As we traveled south, the weather began to turn back from jungle clouds and turbulence to desert clear, and we had a good view of Angola's capital city, Luanda, far to our left. Whenever the performance of our airplanes was compatible on a multiple-aircraft delivery, we tried to stay together, just in case someone had a problem. Fortunately, that was a rare occurrence. (Once on a seven-Cherokee delivery from Florida to Amman, Jordan, I was flying the lead trio of airplanes, and we'd departed from Heraklion, Crete, and were vectored directly across the city of Cairo, Egypt. I knew that had to be a mistake, as I'd made several trips to Jordan, and we'd always been routed to the south over Luxor before being allowed to turn north up the Gulf of Aqaba to Amman.)

Sure enough, not everyone had received the memo. We passed over the pyramids, looked down and saw a pair of Mirage 2000 fighters departing an Egyptian Air Base. Thirty seconds later, they went drifting by as slow as they could, and the leader inquired, "Who are you, and why are you flying toward Cairo?" I doubt he thought we were part of an Israeli invasion force.

I explained things to the fighter pilot and read him our clearance number, and he came back, angrily, and said, "I don't care about your clearance numbers. Make an immediate 90-degree right turn and fly direct to Luxor." We did as instructed, and the two fighters escorted us south for a few miles before finally breaking off and heading back to their base. As they screamed away from us, I felt obliged to advise him that there were four more airplanes several miles behind us. He answered with an expletive deleted.

Flying Africa

Flying in loose formation was technically against the rules as we all filed IFR, but no one in Africa seemed to care as there was hardly any ATC to deal with. We almost never saw another airplane in flight, and almost no one came up on the radio if we called to make position reports or ask about weather ahead.

(In Djibouti, East Africa, I once asked the briefer in the weather office about weather in Nairobi, and he handed me a two-day-old satellite photo of the entire continent. Not much detail to that.)

One of our pilots had firsthand experience in Angola following an engine problem a year earlier in a Cessna 206. He made a landing on the beach in Angola near Luanda and was promptly accused of being an American spy. He was imprisoned in Luanda and finally released eight months later when the U.S. traded a Russian spy for him. He'd lost 50 pounds in the Angolan prison.

We flew south about 700 miles, passing Yuri Gagarin Airport, just to remind us of who pulled the strings in Angola, and watched Africa turn back to pure desert once more.

Finally, we saw the Cunene River that emptied into the Atlantic.
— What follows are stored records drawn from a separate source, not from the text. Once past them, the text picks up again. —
Paper: PMC10828593
Gene lists read by software from the paper's tables and supplementary files (Rummagene). Names were converted to human gene symbols, whatever the organism studied; row order is not kept.

Column: mmc2.xlsx-Table_S2-Table_S2_qPCR_primers_for_the_12_genes
Genes (12): LRRC17 ACOX1 FOS SH3GL2 POSTN JUN MYOM2 NR0B1 EGR1 PTX3 SCD ALDH6A1
Column: Table6.XLS-UpGene2Path-QuerySymbol
Caption: with the Han ++ group revealed that the genes were associated with metabolism (Table **S6**)  Click here for additional data file
Genes (494): A4GALT, ABCB11, ACOT8, ACP5, ACSL6, ADCY7, ADIPOR2, ADORA3, AGAP2, AGPAT3, AK8, AKR1C3, ALDH3B1, ALPL, AMDHD2, ANGPTL4, AP1S1, AP2S1, AQP9, ARHGDIA, ARHGDIB, ARPC1B, ARPC3, ARRB1, ARSA, ASGR1, ASGR2, ASIP, ASPA, ASS1, ATOX1, ATP5MC2, ATP5ME, ATP5PF, ATP6V0B, ATP6V1B2, ATP6V1F, B3GNT7, BAD, BAK1, BAX, BBOX1, BCL2L11, BDH1, BHLHE41, BHMT, BLNK, BLVRB, BMF, BTK, C1QA, C1QB, C1QC, C3AR1, C5AR1, CADM1, CALY, CARD9, CCDC12, CCL17, CCL23, CCL4, CCL5, CCR2, CCR3, CCR5, CCR7, CD14, CD1A, CD2, CD244, CD247, CD37, CD3D, CD6, CD68, CD7, CD74, CD79A, CDA, CDKN1A, CDKN1C, CEBPA, CFD, CFL1, CH25H, CHRNA2, CHST11, CIITA, CLDN15, CLEC4E, CLEC7A, CNDP2, CNGA3, CNR1, COL11A2, COL4A1, COL4A2, COL6A6, CORO1A, COXFA4, CRB2, CREB3L3, CSF1R, CSF2RA, CSF2RB, CSF3R, CSK, CTNNBIP1, CTRB1, CTSA, CTSB, CTSC, CTSH, CTSS, CTSW, CXCL11, CXCL13, CXCL8, CXCL9, CXCR3, CXCR4, CYBB, CYP11A1, DAPP1, DHRS9, DIO3, DNAH3, DNAJC6, DNAL4, DNASE2, DOCK2, DPM2, DPM3, DTX4, DUSP2, DUSP4, EGLN3, EGR1, EHD4, EIF4EBP1, ELF5, ELOVL5, ENTPD1, EPN1, EPOR, F2RL2, F5, FABP4, FABP5, FABP7, FADD, FAU, FCER1G, FCER2, FCGR1A, FCGR2B, FCGR3A, FECH, FERMT3, FES, FGD3, FGF22, FGR, FKBP5, FLT3, FOLR2, FOXO4, FOXO6, FSCN1, FTH1, FTL, FTMT, FURIN, FYB1, FZD5, GABRB1, GALNT6, GCG, GGT5, GLA, GM2A, GNA15, GNGT1, GPC1, GPR35, GPX1, GRIN2D, GSTO2, GTSE1, HAAO, HCK, HCLS1, HCST, HK2, HK3, HMOX1, HMOX2, HOXD10, IBSP, ICAM3, ICOSLG, IDUA, IFI30, IL10, IL10RA, IL13RA2, IL17RA, IL1R2, IL2RG, IL6R, IRF5, IRF8, ITGA11, ITGA2, ITGAL, ITGAM, ITGAX, ITGB2, ITGB7, KCNQ1, KLRC2, KMO, KNG1, KYNU, LAMC3, LAMP3, LAPTM4A, LAPTM5, LAT2, LCP2, LGMN, LHCGR, LILRA6, LIPA, LPAR5, LPCAT1, LSM3, LSM7, LSP1, LY96, LYL1, LYN, LYPLA2, LYZ, MAP2K7, MAP3K11, MAP4K1, MAT1A, MGST1, MMP14, MMP9, MPST, MPV17L2, MRC1, MRPS11, MRPS17, MRPS18A, MSR1, MT-ATP8, MT-CO2, MT-CO3, MT-CYB, MT-ND3, MT-ND4L, MT1A, MT2A, MTHFD1L, NAIP, NAPSA, NCF1, NCF2, NCF4, NCKAP1L, NDUFA13, NDUFA2, NDUFA3, NDUFA6, NDUFA7, NDUFB1, NDUFB11, NDUFB2, NDUFB3, NDUFB4, NDUFB7, NDUFS8, NEFH, NEFM, NLRC4, NLRP1, NLRP3, NPL, NTRK1, NTSR2, NUDT16, NUDT2, NUP210, NUPR1, OAS2, ORAI1, ORAI2, OXSM, OXT, P2RX4, P2RY13, P2RY6, PAOX, PARS2, PARVB, PAX8, PCYT1B, PDGFB, PDXK, PEX11G, PEX14, PFKFB3, PIAS4, PIK3AP1, PIK3CD, PIK3R5, PILRA, PIN1, PIPOX, PKIA, PLA2G12B, PLA2G15, PLA2G1B, PLA2R1, PLAUR, PLCB2, PLD3, PLD4, PLTP, PLXNC1, PML, PMVK, PNPLA2, POLD4, POLR2F, POLR2I, PREX1, PRF1, PRKX, PSAP, PSENEN, PSMB10, PTGES, PTGFR, PTPN6, PTPN7, PTPRN, PYCARD, RAB11B, RAB13, RAB8A, RAC2, RASAL3, RASD1, RASGRP1, RASGRP4, RELT, RHOG, RILP, RPL18, RPL27, RPL28, RPL29, RPL31, RPL35, RPL36, RPL36A, RPL37, RPL37A, RPL38, RPL39, RPLP1, RPLP2, RPS14, RPS15A, RPS19, RPS20, RPS21, RPS25, RPS26, RPS27, RPS27L, RPS28, RPS29, RPS6KA1, RPS9, RUNX2, SAT1, SCIN, SDS, SDSL, SEC61G, SELL, SELPLG, SEMA4A, SEMA4C, SEMA7A, SERPINA1, SERPINA5, SERPINF2, SF3A2, SF3B5, SGPL1, SGSH, SH2D1B, SIPA1, SLC11A1, SLC1A7, SLC25A10, SLC27A6, SLC2A5, SLC32A1, SLC7A7, SLC9A1, SNRPD2, SNRPE, SOX4, SPHK1, SPHK2, SPI1, SPINT1, SPN, SPP1, SPRY4, SPTLC3, SSR4, SST, ST14, ST6GAL1, ST6GAL2, ST6GALNAC4, STAR, STING1, STX11, SULT1E1, SYK, TAF15, TAF8, TBX21, TBXAS1, TCIRG1, TCN1, TF, TFAP4, TFPI, TIGIT, TIMP1, TK1, TLR7, TLR8, TMSB4X, TNFRSF11A, TNFRSF1A, TNFRSF1B, TNFRSF6B, TNFSF8, TP53INP1, TPP1, TREM2, TREX1, TRPM2, TRPM6, TRPV2, TSPO, TYROBP, UBE2C, UBE2L6, UBE2N, ULBP3, UPP1, UQCRH, URM1, UXS1, VAMP8, VAV1, VIPR1, VNN1, VNN2, VPS37B, VPS37C, VPS37D, WAS, XCL1, XCR1, XDH, XPNPEP2, YKT6, ZAP70, ZBP1, ZFP36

When we passed the river, we knew we were back in friendly airspace and could turn left over Namibia.

"We almost never saw another airplane in flight, and almost no one came up on the radio if we called to make position reports or ask about weather ahead."

Once again, we were back over the desert, in this case, the Kalahari. The infamous African jungle was far behind us, and, for me, my destination of Johannesburg was only 700 nm across the bottom third of South Africa.

We landed at Windhoek, Namibia, where most other pilots weren't familiar with the new Cessna twin or its competition, for that matter. Its airstair door and big cabin were more reminiscent of a corporate turboprop than the Piper Seneca it was actually designed to compete with.

The following day, the Mooney pilot and I filed flight plans for Gaborone, Botswana, slightly west of the border with South Africa.

Remember, this was 1984, and we couldn't file directly to any destination in South Africa. South Africa still had apartheid policies in effect, and none of its neighbors would have approved a flight directly to South Africa. As a result, we filed for Gaborone (which had substantial business and trade agreements with South Africa), and ATC looked the other way. When entering Botswana airspace, we immediately changed our destination to Johannesburg.

On the ground at Rand Airport in Jo'burg, I discovered there was a major celebration planned for the arrival of the first Cessna Crusader to be delivered overseas, in this case, halfway around the world.